* PROBLEM *
In the entries below, find the line with "Source: PlantRegMap" and the line with "Genes with the". Reproduce those two lines and every line between them exactly, and nothing more.

Records from a data source
----------------------------------------

# L484_007787 targets

Organism: Morus notabilis
Source: PlantRegMap
Method: promoter scan with the factor's binding motif, no further support

Genes with the motif in their promoter (359):
L484_026756, L484_020327, L484_009301, L484_023752, L484_024042, L484_018236, L484_021643, L484_003595, L484_006377, L484_018896, L484_021711, L484_024105, L484_010146, L484_009104, L484_005489, L484_015627, L484_024539, L484_011443, L484_021514, L484_020103, L484_008546, L484_002855, L484_011111, L484_012915, L484_010111,
L484_021254, L484_017643, L484_016692, L484_014166, L484_009468, L484_005264, L484_021027, L484_010296, L484_015606, L484_026529, L484_003877, L484_019307, L484_018656, L484_009341, L484_016666, L484_007919, L484_010664, L484_010524, L484_007642, L484_021111, L484_027001, L484_011180, L484_025675, L484_016751, L484_019089,
L484_019586, L484_021557, L484_014600, L484_016999, L484_026898, L484_005180, L484_010691, L484_008589, L484_004996, L484_018056, L484_027242, L484_019107, L484_014082, L484_001711, L484_012315, L484_004035, L484_025573, L484_003556, L484_007812, L484_019545, L484_006167, L484_001936, L484_024081, L484_018697, L484_021935,
L484_007621, L484_025992, L484_003232, L484_024080, L484_009886, L484_003537, L484_017707, L484_021651, L484_002835, L484_014083, L484_004071, L484_011312, L484_007571, L484_005959, L484_016168, L484_022137, L484_023427, L484_018286, L484_002825, L484_014868, L484_012343, L484_011509, L484_007555, L484_022079, L484_022377,
L484_022528, L484_012576, L484_018537, L484_000750, L484_020401, L484_010182, L484_025959, L484_026110, L484_012090, L484_001196, L484_006472, L484_027426, L484_006742, L484_005650, L484_020780, L484_008915, L484_010834, L484_006359, L484_014162, L484_026294, L484_008351, L484_008638, L484_027703, L484_023718, L484_011166,
L484_025308, L484_023261, L484_000332, L484_020168, L484_005707, L484_019236, L484_007342, L484_023868, L484_026407, L484_014907, L484_021704, L484_013269, L484_008099, L484_011994, L484_021811, L484_015452, L484_017335, L484_024537, L484_009421, L484_012295, L484_008771, L484_003729, L484_001864, L484_005034, L484_027244,
L484_018297, L484_001877, L484_010102, L484_005385, L484_023848, L484_006116, L484_010514, L484_024646, L484_027464, L484_002193, Major, L484_011671, L484_013484, L484_002203, L484_024947, L484_002328, L484_005728, L484_023825, L484_012270, L484_017027, L484_014912, L484_013944, L484_024079, L484_008674, L484_015325,
L484_002105, L484_026819, L484_019366, L484_012943, L484_018747, L484_027351, L484_014138, L484_028049, L484_018654, L484_014970, L484_013385, L484_000602, L484_010786, L484_025066, L484_025221, L484_005471, L484_026790, L484_025317, L484_019523, L484_020425, L484_026242, L484_020996, L484_011167, L484_000599, L484_011789,
L484_027839, L484_003083, L484_021073, L484_015365, L484_006459, L484_000129, L484_005447, L484_027133, L484_021090, L484_021092, L484_014291, L484_016721, L484_009411, L484_022998, L484_003062, L484_019235, L484_017717, L484_007530, L484_022231, L484_017445, L484_022826, L484_014322, L484_001270, L484_006503, L484_007275,
L484_027128, L484_010923, L484_027730, L484_025625, L484_024001, L484_002312, L484_017245, L484_019530, L484_027709, L484_007548, L484_013206, L484_006605, L484_003659, L484_002107, L484_003311, L484_018346, L484_021628, L484_001194, L484_007046, L484_022005, L484_011654, L484_009467, L484_009273, L484_002978, L484_019785,
L484_006338, L484_016034, L484_025735, L484_010688, L484_014925, L484_000849, L484_020748, L484_000285, L484_019383, L484_003853, L484_020253, L484_015239, L484_004355, L484_025884, L484_004844, L484_007845, L484_003059, L484_005410, L484_010227, L484_010193, L484_023538, L484_007937, L484_006351, L484_006177, L484_012774,
L484_025583, L484_007264, L484_023765, L484_026857, L484_006352, L484_026855, L484_010223, L484_006711, L484_027439, L484_024624, L484_026679, L484_025680, L484_005689, L484_001023, L484_009017, L484_018926, L484_025558, L484_007674, L484_008841, L484_007481, L484_019955, L484_003385, L484_009120, L484_006144, L484_026846,
L484_001461, L484_003246, L484_014058, L484_017225, L484_024569, L484_005846, L484_025630, L484_027631, L484_015565, L484_001190, L484_015240, L484_019796, L484_026694, L484_008182, L484_009862, L484_025180, L484_015662, L484_009891, L484_025942, L484_025139, L484_015715, L484_011037, L484_023150, L484_021300, L484_002674,
L484_025426, L484_013361, L484_021110, L484_005396, L484_026666, L484_005531, L484_027710, L484_020079, L484_027171, L484_023586, L484_026882, L484_019242, L484_003138, L484_012300, L484_021174, L484_009509, L484_024292, L484_003472, L484_026317, L484_012462, L484_013137, L484_011814, L484_017965, L484_011815, L484_003457,
L484_020931, L484_001977, L484_010251, L484_027193, L484_007916, L484_018320, L484_008916, L484_008878, L484_015811
Gohir.A11G137100, Gohir.A11G141200, Gohir.A11G144100, Gohir.A11G153875, Gohir.A11G157500, Gohir.A11G158900, Gohir.A11G162975, Gohir.A11G165500, Gohir.A11G166200, Gohir.A11G167400, Gohir.A11G167600, Gohir.A11G168400, Gohir.A11G169100, Gohir.A11G171500, Gohir.A11G177300, Gohir.A11G184900, Gohir.A11G186200, Gohir.A11G188300, Gohir.A11G193100, Gohir.A11G195900, Gohir.A11G198600, Gohir.A11G202700, Gohir.A11G207300, Gohir.A11G207700, Gohir.A11G207780,
Gohir.A11G207800, Gohir.A11G207860, Gohir.A11G207940, Gohir.A11G210400, Gohir.A11G219500, Gohir.A11G219633, Gohir.A11G219700, Gohir.A11G219800, Gohir.A11G222300, Gohir.A11G224700, Gohir.A11G231000, Gohir.A11G239700, Gohir.A11G243200, Gohir.A11G245200, Gohir.A11G246000, Gohir.A11G256500, Gohir.A11G261100, Gohir.A11G261200, Gohir.A11G261300, Gohir.A11G263400, Gohir.A11G270800, Gohir.A11G275300, Gohir.A11G278800, Gohir.A11G283001, Gohir.A11G284100,
Gohir.A11G288400, Gohir.A11G288800, Gohir.A11G289082, Gohir.A11G296200, Gohir.A11G297625, Gohir.A11G300925, Gohir.A11G303900, Gohir.A12G003500, Gohir.A12G007000, Gohir.A12G012200, Gohir.A12G013400, Gohir.A12G022300, Gohir.A12G023200, Gohir.A12G028000, Gohir.A12G028400, Gohir.A12G028900, Gohir.A12G034100, Gohir.A12G037100, Gohir.A12G042380, Gohir.A12G044000, Gohir.A12G047900, Gohir.A12G050400, Gohir.A12G051700, Gohir.A12G054600, Gohir.A12G056300,
Gohir.A12G057500, Gohir.A12G073900, Gohir.A12G074000, Gohir.A12G075100, Gohir.A12G081700, Gohir.A12G082300, Gohir.A12G082900, Gohir.A12G084700, Gohir.A12G086200, Gohir.A12G107400, Gohir.A12G109400, Gohir.A12G109500, Gohir.A12G117600, Gohir.A12G120800, Gohir.A12G123900, Gohir.A12G144000, Gohir.A12G144100, Gohir.A12G144200, Gohir.A12G148300, Gohir.A12G154100, Gohir.A12G155300, Gohir.A12G160900, Gohir.A12G163500, Gohir.A12G166000, Gohir.A12G173900,
Gohir.A12G179300, Gohir.A12G180000, Gohir.A12G186500, Gohir.A12G188500, Gohir.A12G196900, Gohir.A12G197700, Gohir.A12G199800, Gohir.A12G212100, Gohir.A12G220900, Gohir.A12G222700, Gohir.A12G228100, Gohir.A12G244100, Gohir.A12G253801, Gohir.A12G254400, Gohir.A12G255600, Gohir.A12G256100, Gohir.A12G263000, Gohir.A12G264300, Gohir.A12G268600, Gohir.A12G273500, Gohir.A13G001700, Gohir.A13G008250, Gohir.A13G015200, Gohir.A13G018800, Gohir.A13G018900,
Gohir.A13G020500, Gohir.A13G028100, Gohir.A13G032400, Gohir.A13G034100, Gohir.A13G034900, Gohir.A13G041200, Gohir.A13G043600, Gohir.A13G049933, Gohir.A13G052500, Gohir.A13G065200, Gohir.A13G065900, Gohir.A13G072300, Gohir.A13G075700, Gohir.A13G082966, Gohir.A13G085100, Gohir.A13G095400, Gohir.A13G104100, Gohir.A13G132366, Gohir.A13G132432, Gohir.A13G142100, Gohir.A13G164000, Gohir.A13G173600, Gohir.A13G184166, Gohir.A13G190500, Gohir.A13G197300,
Gohir.A13G200900, Gohir.A13G207100, Gohir.A13G207300, Gohir.A13G226700, Gohir.A13G227264, Gohir.A13G227600, Gohir.A13G229600, Gohir.A13G235100, Gohir.D01G001500, Gohir.D01G004700, Gohir.D01G020200, Gohir.D01G020300, Gohir.D01G023424, Gohir.D01G023430, Gohir.D01G023592, Gohir.D01G024900, Gohir.D01G025100, Gohir.D01G025200, Gohir.D01G025300, Gohir.D01G025500, Gohir.D01G025600, Gohir.D01G025650, Gohir.D01G025700, Gohir.D01G025800, Gohir.D01G025980,
Gohir.D01G026020, Gohir.D01G026060, Gohir.D01G026100, Gohir.D01G026300, Gohir.D01G039000, Gohir.D01G039200, Gohir.D01G039300, Gohir.D01G039400, Gohir.D01G039500, Gohir.D01G039650, Gohir.D01G039832, Gohir.D01G041100, Gohir.D01G041200, Gohir.D01G041300, Gohir.D01G041400, Gohir.D01G044700, Gohir.D01G048700, Gohir.D01G049700, Gohir.D01G054800, Gohir.D01G057600, Gohir.D01G057800, Gohir.D01G057820, Gohir.D01G057900, Gohir.D01G057966, Gohir.D01G058000,
Gohir.D01G058100, Gohir.D01G059500, Gohir.D01G062000, Gohir.D01G065400, Gohir.D01G078700, Gohir.D01G080900, Gohir.D01G084300, Gohir.D01G089900, Gohir.D01G096800, Gohir.D01G103800, Gohir.D01G108800, Gohir.D01G109600, Gohir.D01G125100, Gohir.D01G129100, Gohir.D01G130050, Gohir.D01G132000, Gohir.D01G134600, Gohir.D01G135200, Gohir.D01G159400, Gohir.D01G162300, Gohir.D01G164900, Gohir.D01G170300, Gohir.D01G174900, Gohir.D01G178800, Gohir.D01G178933,
Gohir.D01G185600, Gohir.D01G191400, Gohir.D01G199200, Gohir.D01G204900, Gohir.D01G206900, Gohir.D01G211100, Gohir.D01G211700, Gohir.D01G213100, Gohir.D01G215000, Gohir.D02G001000, Gohir.D02G002200, Gohir.D02G003900, Gohir.D02G004300, Gohir.D02G006600, Gohir.D02G016100, Gohir.D02G017600, Gohir.D02G017700, Gohir.D02G017733, Gohir.D02G017766, Gohir.D02G017800, Gohir.D02G017900, Gohir.D02G017950, Gohir.D02G021200, Gohir.D02G026200, Gohir.D02G031800,
Gohir.D02G032000, Gohir.D02G035800, Gohir.D02G040300, Gohir.D02G049500, Gohir.D02G059500, Gohir.D02G059700, Gohir.D02G059800, Gohir.D02G063700, Gohir.D02G066700, Gohir.D02G066800, Gohir.D02G070800, Gohir.D02G071600, Gohir.D02G072000, Gohir.D02G076250, Gohir.D02G076300, Gohir.D02G076400, Gohir.D02G076480, Gohir.D02G076560, Gohir.D02G076600, Gohir.D02G076700, Gohir.D02G076900, Gohir.D02G077100, Gohir.D02G077200, Gohir.D02G077300, Gohir.D02G079000,
Gohir.D02G086900, Gohir.D02G087200, Gohir.D02G090100, Gohir.D02G098300, Gohir.D02G099300, Gohir.D02G100700, Gohir.D02G103000, Gohir.D02G106200, Gohir.D02G106400, Gohir.D02G106700, Gohir.D02G114600, Gohir.D02G117000, Gohir.D02G121000, Gohir.D02G127300, Gohir.D02G135100, Gohir.D02G140500, Gohir.D02G140600, Gohir.D02G140666, Gohir.D02G140800, Gohir.D02G140850, Gohir.D02G140900, Gohir.D02G140950, Gohir.D02G150800, Gohir.D02G154300, Gohir.D02G164900,
Gohir.D02G167650, Gohir.D02G171400, Gohir.D02G171650, Gohir.D02G172000, Gohir.D02G177400, Gohir.D02G182000, Gohir.D02G184800, Gohir.D02G185200, Gohir.D02G185300, Gohir.D02G185400, Gohir.D02G194500, Gohir.D02G194800, Gohir.D02G195200, Gohir.D02G214450, Gohir.D02G215400, Gohir.D02G215800, Gohir.D02G218300, Gohir.D02G236900, Gohir.D02G240000, Gohir.D03G002350, Gohir.D03G004800, Gohir.D03G010600, Gohir.D03G015300, Gohir.D03G019100, Gohir.D03G024800,
Gohir.D03G025800, Gohir.D03G032600, Gohir.D03G032800, Gohir.D03G032900, Gohir.D03G034600, Gohir.D03G035400, Gohir.D03G037900, Gohir.D03G047100, Gohir.D03G057800, Gohir.D03G060800, Gohir.D03G063200, Gohir.D03G067000, Gohir.D03G068200, Gohir.D03G081200, Gohir.D03G102500, Gohir.D03G107400, Gohir.D03G109500, Gohir.D03G119600, Gohir.D03G120100, Gohir.D03G125400, Gohir.D03G130900, Gohir.D03G136300, Gohir.D03G145700, Gohir.D03G146200, Gohir.D03G152200,
Gohir.D03G153900, Gohir.D03G168000, Gohir.D04G000801, Gohir.D04G003900, Gohir.D04G008100, Gohir.D04G008800, Gohir.D04G026700, Gohir.D04G034500, Gohir.D04G035600, Gohir.D04G037900, Gohir.D04G041500, Gohir.D04G050100, Gohir.D04G054600, Gohir.D04G058100, Gohir.D04G060466, Gohir.D04G063300, Gohir.D04G070000, Gohir.D04G077900, Gohir.D04G078500, Gohir.D04G085300, Gohir.D04G085500, Gohir.D04G085600, Gohir.D04G087700, Gohir.D04G088400, Gohir.D04G089100,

----------------------------------------

* EXERCISE RESPONSE *
Source: PlantRegMap
Method: promoter scan with the factor's binding motif, no further support

Genes with the motif in their promoter (359):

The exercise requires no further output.